■ Task instructions
Scan the records for "file" and copy each line that contains it.
Start of Record excerpts
bin.2 (chinnyy/Gapseq_sponge_MAGs): palmitoleate biosynthesis I (from (5Z)-dodec-5-enoate)
Organism: an organism or community that the file does not name
44 reactions and 3 genes.
The model file names no subsystems; reactions are grouped by the subsystem or pathway that their identifiers have in BiGG, VMH, KEGG or MetaCyc.

- H+ + NADH + But-2-enoyl-[acyl-carrier protein] → NAD + Butyryl-ACP in the cytosol. Butyryl-[acyl-carrier protein]:malonyl-CoA C-acyltransferase(decarboxylating, oxoacyl- and enoyl-reducing) (EC 1.3.1.9), encoded by contig_16_231438_232364.
- H+ + Butyryl-ACP + Malonyl-acyl-carrierprotein- → CO2 + 3-Oxohexanoyl-[acp] + ACP in the cytosol. butyryl-[acyl-carrier protein]:malonyl-[acyl-carrier-protein] C-acyltransferase (decarboxylating) (EC 2.3.1.179, 2.3.1.41), encoded by contig_16_1865657_1864572.
- NADP + D-3-Hydroxyhexanoyl-[acp] ⇌ H+ + NADPH + 3-Oxohexanoyl-[acp] in the cytosol. (3R)-3-Hydroxyhexanoyl-[acyl-carrier-protein]:NADP+ oxidoreductase (EC 1.1.1.100), encoded by contig_16_1866561_1865902.
- H+ + NADH + (2E)-Tetradecenoyl-[acp] → NAD + Myristoyl-ACP in the cytosol. Tetradecanoyl-[acyl-carrier protein]:malonyl-CoA C-acyltransferase(decarboxylating, oxoacyl- and enoyl-reducing) (EC 1.3.1.9), encoded by contig_16_231438_232364.
- H+ + Myristoyl-ACP + Malonyl-acyl-carrierprotein- → CO2 + 3-oxohexadecanoyl-acp + ACP in the cytosol. Tetradecanoyl-[acyl-carrier protein]:malonyl-[acyl-carrier-protein] C-acyltransferase (decarboxylating) (EC 2.3.1.179, 2.3.1.41), encoded by contig_16_1865657_1864572.
- NADP + R-3-hydroxypalmitoyl-acyl-carrierprotein- ⇌ H+ + NADPH + 3-oxohexadecanoyl-acp in the cytosol. (3R)-3-Hydroxypalmitoyl-[acyl-carrier-protein]:NADP+ oxidoreductase (EC 1.1.1.100), encoded by contig_16_1866561_1865902.
- H+ + NADH + (2E)-Dodecenoyl-[acp] → NAD + Dodecanoyl-ACP in the cytosol. Dodecanoyl-[acyl-carrier protein]:malonyl-CoA C-acyltransferase(decarboxylating, oxoacyl- and enoyl-reducing) (EC 1.3.1.9), encoded by contig_16_231438_232364.
- H+ + Dodecanoyl-ACP + Malonyl-acyl-carrierprotein- → CO2 + 3-oxotetradecanoyl-acp + ACP in the cytosol. dodecanoyl-[acyl-carrier-protein]:malonyl-[acyl-carrier-protein] C-acyltransferase (decarboxylating) (EC 2.3.1.179, 2.3.1.41), encoded by contig_16_1865657_1864572.
- NADP + HMA ⇌ H+ + NADPH + 3-oxotetradecanoyl-acp in the cytosol. (3R)-3-Hydroxytetradecanoyl-[acyl-carrier-protein]:NADP+ oxidoreductase (EC 1.1.1.100), encoded by contig_16_1866561_1865902.
- H+ + NADH + (2E)-Octenoyl-[acp] → NAD + Octanoyl-ACP in the cytosol. Octanoyl-[acyl-carrier protein]:malonyl-CoA C-acyltransferase(decarboxylating, oxoacyl- and enoyl-reducing) (EC 1.3.1.9), encoded by contig_16_231438_232364.
- H+ + Octanoyl-ACP + Malonyl-acyl-carrierprotein- → CO2 + 3-oxodecanoyl-acp + ACP in the cytosol. Octanoyl-[acyl-carrier protein]:malonyl-[acyl-carrier-protein] C-acyltransferase (decarboxylating) (EC 2.3.1.179, 2.3.1.41), encoded by contig_16_1865657_1864572.
- H+ + NADPH + 3-oxodecanoyl-acp → NADP + (R)-3-Hydroxydecanoyl-[acyl-carrier protein] in the cytosol. (3R)-3-Hydroxydecanoyl-[acyl-carrier-protein]:NADP+ oxidoreductase (EC 1.1.1.100), encoded by contig_16_1866561_1865902.
- H+ + NADH + (2E)-Hexenoyl-[acp] → NAD + Hexanoyl-ACP in the cytosol. Hexanoyl-[acyl-carrier protein]:malonyl-CoA C-acyltransferase(decarboxylating, oxoacyl- and enoyl-reducing) (EC 1.3.1.9), encoded by contig_16_231438_232364.
- H+ + Hexanoyl-ACP + Malonyl-acyl-carrierprotein- → CO2 + 3-oxooctanoyl-acp + ACP in the cytosol. hexanoyl-[acyl-carrier protein]:malonyl-[acyl-carrier-protein] C-acyltransferase (decarboxylating) (EC 2.3.1.179, 2.3.1.41), encoded by contig_16_1865657_1864572.
- NADP + (R)-3-Hydroxyoctanoyl-[acyl-carrier protein] ⇌ H+ + NADPH + 3-oxooctanoyl-acp in the cytosol. (3R)-3-Hydroxyoctanoyl-[acyl-carrier-protein]:NADP+ oxidoreductase (EC 1.1.1.100), encoded by contig_16_1866561_1865902.
- H+ + NADH + (2E)-Decenoyl-[acp] → NAD + Decanoyl-ACP in the cytosol. Decanoyl-[acyl-carrier protein]:malonyl-CoA C-acyltransferase(decarboxylating, oxoacyl- and enoyl-reducing) (EC 1.3.1.9), encoded by contig_16_231438_232364.
- H+ + Decanoyl-ACP + Malonyl-acyl-carrierprotein- → CO2 + 3-oxododecanoyl-acp + ACP in the cytosol. Decanoyl-[acyl-carrier protein]:malonyl-[acyl-carrier-protein] C-acyltransferase (decarboxylating) (EC 2.3.1.179, 2.3.1.41), encoded by contig_16_1865657_1864572.
- NADP + D-3-Hydroxydodecanoyl-[acp] ⇌ H+ + NADPH + 3-oxododecanoyl-acp in the cytosol. (3R)-3-Hydroxydodecanoyl-[acyl-carrier-protein]:NADP+ oxidoreductase (EC 1.1.1.100), encoded by contig_16_1866561_1865902.
- H+ + NADH + (2E)-Hexadecenoyl-[acp] → NAD + hexadecanoyl-acp in the cytosol. Hexadecanoyl-[acyl-carrier protein]:malonyl-CoA C-acyltransferase(decarboxylating, oxoacyl- and enoyl-reducing) (EC 1.3.1.9), encoded by contig_16_231438_232364.
- NADP + (R)-3-Hydroxybutanoyl-[acyl-carrier protein] ⇌ H+ + NADPH + Acetoacetyl-ACP in the cytosol. (3R)-3-Hydroxybutanoyl-[acyl-carrier protein]:NADP+ oxidoreductase (EC 1.1.1.100), encoded by contig_16_1866561_1865902.
- H+ + NADH + trans-2,3-Dehydroacyl-[acyl-carrier protein] → NAD + Acyl-[acyl-carrier protein] in the cytosol. acyl-[acyl-carrier-protein]:NAD+ oxidoreductase (EC 1.3.1.9), encoded by contig_16_231438_232364.
- H+ + NADH + (2E)-Octadecenoyl-[acp] → NAD + Stearoyl-[acyl-carrier protein] in the cytosol. rxn07579 (EC 1.3.1.9), encoded by contig_16_231438_232364.
- H+ + Malonyl-acyl-carrierprotein- + cis-dec-3-enoyl-[acyl-carrier protein] → CO2 + ACP + 3-oxo-cis-dodec-5-enoyl-[acyl-carrier protein] in the cytosol. 3-oxoacyl-[acyl-carrier-protein] synthase (n-C12:1) (EC 2.3.1.179, 2.3.1.41), encoded by contig_16_1865657_1864572.
- H+ + NADPH + 3-oxo-cis-dodec-5-enoyl-[acyl-carrier protein] ⇌ NADP + (R)-3-hydroxy-cis-dodec-5-enoyl-[acyl-carrier protein] in the cytosol. 3-oxoacyl-[acyl-carrier-protein] reductase (n-C12:1) (EC 1.1.1.100), encoded by contig_16_1866561_1865902.
- H+ + NADH + trans-3-cis-5-dodecenoyl-[acyl-carrier protein] ⇌ NAD + cis-dodec-5-enoyl-[acyl-carrier protein] in the cytosol. enoyl-[acyl-carrier-protein] reductase (NADH) (n-C12:1) (EC 1.3.1.9), encoded by contig_16_231438_232364.
- H+ + Malonyl-acyl-carrierprotein- + cis-dodec-5-enoyl-[acyl-carrier protein] → CO2 + ACP + 3-oxo-cis-myristol-7-eoyl-[acyl-carrier protein] in the cytosol. 3-oxoacyl-[acyl-carrier-protein] synthase (n-C14:1) (EC 2.3.1.179, 2.3.1.41), encoded by contig_16_1865657_1864572.
- H+ + NADPH + 3-oxo-cis-myristol-7-eoyl-[acyl-carrier protein] ⇌ NADP + (R)-3-hydroxy-cis-myristol-7-eoyl-[acyl-carrier protein] in the cytosol. 3-oxoacyl-[acyl-carrier-protein] reductase (n-C14:1) (EC 1.1.1.100), encoded by contig_16_1866561_1865902.
- H+ + NADH + trans-3-cis-7-myristoleoyl-[acyl-carrier protein] ⇌ NAD + Tetradecenoyl-ACP in the cytosol. enoyl-[acyl-carrier-protein] reductase (NADH) (n-C14:1) (EC 1.3.1.9), encoded by contig_16_231438_232364.
- H+ + Malonyl-acyl-carrierprotein- + Tetradecenoyl-ACP → CO2 + ACP + 3-oxo-cis-palm-9-eoyl-[acyl-carrier protein] in the cytosol. 3-oxoacyl-[acyl-carrier-protein] synthase (n-C16:1) (EC 2.3.1.179, 2.3.1.41), encoded by contig_16_1865657_1864572.
- H+ + NADPH + 3-oxo-cis-palm-9-eoyl-[acyl-carrier protein] ⇌ NADP + (R)-3-hydroxy-cis-palm-9-eoyl-[acyl-carrier protein] in the cytosol. 3-oxoacyl-[acyl-carrier-protein] reductase (n-C16:1) (EC 1.1.1.100), encoded by contig_16_1866561_1865902.
- H+ + NADH + (2E)-Hexadecenoyl-[acp] → NAD + Palmitoyl-ACP in the cytosol. trans hexadecenoyl-[acp] reductase (EC 1.3.1.9), encoded by contig_16_231438_232364.
- H+ + Malonyl-acyl-carrierprotein- + Palmitoyl-ACP → CO2 + ACP + 3-Oxooctadecanoyl-[acyl-carrier protein] in the cytosol. 3-oxoacyl-[acyl-carrier-protein] synthase (n-C18:0) (EC 2.3.1.179, 2.3.1.41), encoded by contig_16_1865657_1864572.
- H+ + NADPH + 3-Oxooctadecanoyl-[acyl-carrier protein] ⇌ NADP + R-3-Hydroxyoctadecanoyl-acyl-carrierprotein- in the cytosol. 3-oxoacyl-[acyl-carrier-protein] reductase (n-C18:0) (EC 1.1.1.100), encoded by contig_16_1866561_1865902.
- H+ + NADH + trans-3-cis-9-palmitoleoyl-[acyl-carrier protein] ⇌ NAD + Hexadecenoyl-ACP in the cytosol. enoyl-[acyl-carrier-protein] reductase (NADH) (n-C16:1) (EC 1.3.1.9), encoded by contig_16_231438_232364.
- H+ + Malonyl-acyl-carrierprotein- + Hexadecenoyl-ACP → CO2 + ACP + 3-oxo-cis-vacc-11-enoyl-[acyl-carrier protein] in the cytosol. 3-oxoacyl-[acyl-carrier-protein] synthase (n-C18:1) (EC 2.3.1.179, 2.3.1.41), encoded by contig_16_1865657_1864572.
- H+ + NADPH + 3-oxo-cis-vacc-11-enoyl-[acyl-carrier protein] ⇌ NADP + (R)-3-hydroxy-cis-vacc-11-enoyl-[acyl-carrier protein] in the cytosol. 3-oxoacyl-[acyl-carrier-protein] reductase (n-C18:1) (EC 1.1.1.100), encoded by contig_16_1866561_1865902.
- H+ + NADH + trans-3-cis-11-vacceoyl-[acyl-carrier protein] ⇌ NAD + Octadecenoyl-ACP in the cytosol. enoyl-[acyl-carrier-protein] reductase (NADH) (n-C18:1) (EC 1.3.1.9), encoded by contig_16_231438_232364.
- 12 H+ + 8 NADPH + 4 Malonyl-acyl-carrierprotein- + Iso-C6:0 ACP → 4 CO2 + 8 NADP + 4 H2O + 4 ACP + Iso-C14:0 ACP in the cytosol. b-ketoacyl synthetase (Iso-C14:0) (EC 2.3.1.179, 2.3.1.41), encoded by contig_16_1865657_1864572.
- 12 H+ + 8 NADPH + 4 Malonyl-acyl-carrierprotein- + Iso-C7:0 ACP → 4 CO2 + 8 NADP + 4 H2O + 4 ACP + iso-C15:0 ACP in the cytosol. b-ketoacyl synthetase (Iso-C15:0) (EC 2.3.1.179, 2.3.1.41), encoded by contig_16_1865657_1864572.
- 15 H+ + 10 NADPH + 5 Malonyl-acyl-carrierprotein- + Fatty Acid (n-C5:0 ACP) → 5 CO2 + 10 NADP + 5 H2O + 5 ACP + pentadecanoyl-ACP (n-C15:0ACP) in the cytosol. b-ketoacyl synthetase (C15:0) (EC 2.3.1.179, 2.3.1.41), encoded by contig_16_1865657_1864572.
- 15 H+ + 10 NADPH + 5 Malonyl-acyl-carrierprotein- + Iso-C6:0 ACP → 5 CO2 + 10 NADP + 5 H2O + 5 ACP + Iso-C16:0 ACP in the cytosol. b-ketoacyl synthetase (Iso-C16:0) (EC 2.3.1.179, 2.3.1.41), encoded by contig_16_1865657_1864572.
- 18 H+ + 12 NADPH + 6 Malonyl-acyl-carrierprotein- + Fatty Acid (n-C5:0 ACP) → 6 CO2 + 12 NADP + 6 H2O + 6 ACP + heptadecanoyl-ACP (n-C17:0ACP) in the cytosol. b-ketoacyl synthetase (C17:0) (EC 2.3.1.179, 2.3.1.41), encoded by contig_16_1865657_1864572.
- H+ + Malonyl-acyl-carrierprotein- → CO2 + Acetyl-ACP in the cytosol. MALONYL-ACPDECARBOX-RXN (EC 2.3.1.179, 2.3.1.41), encoded by contig_16_1865657_1864572.
- H+ + Malonyl-acyl-carrierprotein- + Acetyl-ACP → CO2 + Acetoacetyl-ACP + ACP in the cytosol. Acyl-[acyl-carrier-protein]:malonyl-[acyl-carrier-protein] C-acyltransferase (decarboxylating) (EC 2.3.1.179, 2.3.1.41), encoded by contig_16_1865657_1864572.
End of Record excerpts
■ Response box
Organism: an organism or community that the file does not name
The model file names no subsystems; reactions are grouped by the subsystem or pathway that their identifiers have in BiGG, VMH, KEGG or MetaCyc.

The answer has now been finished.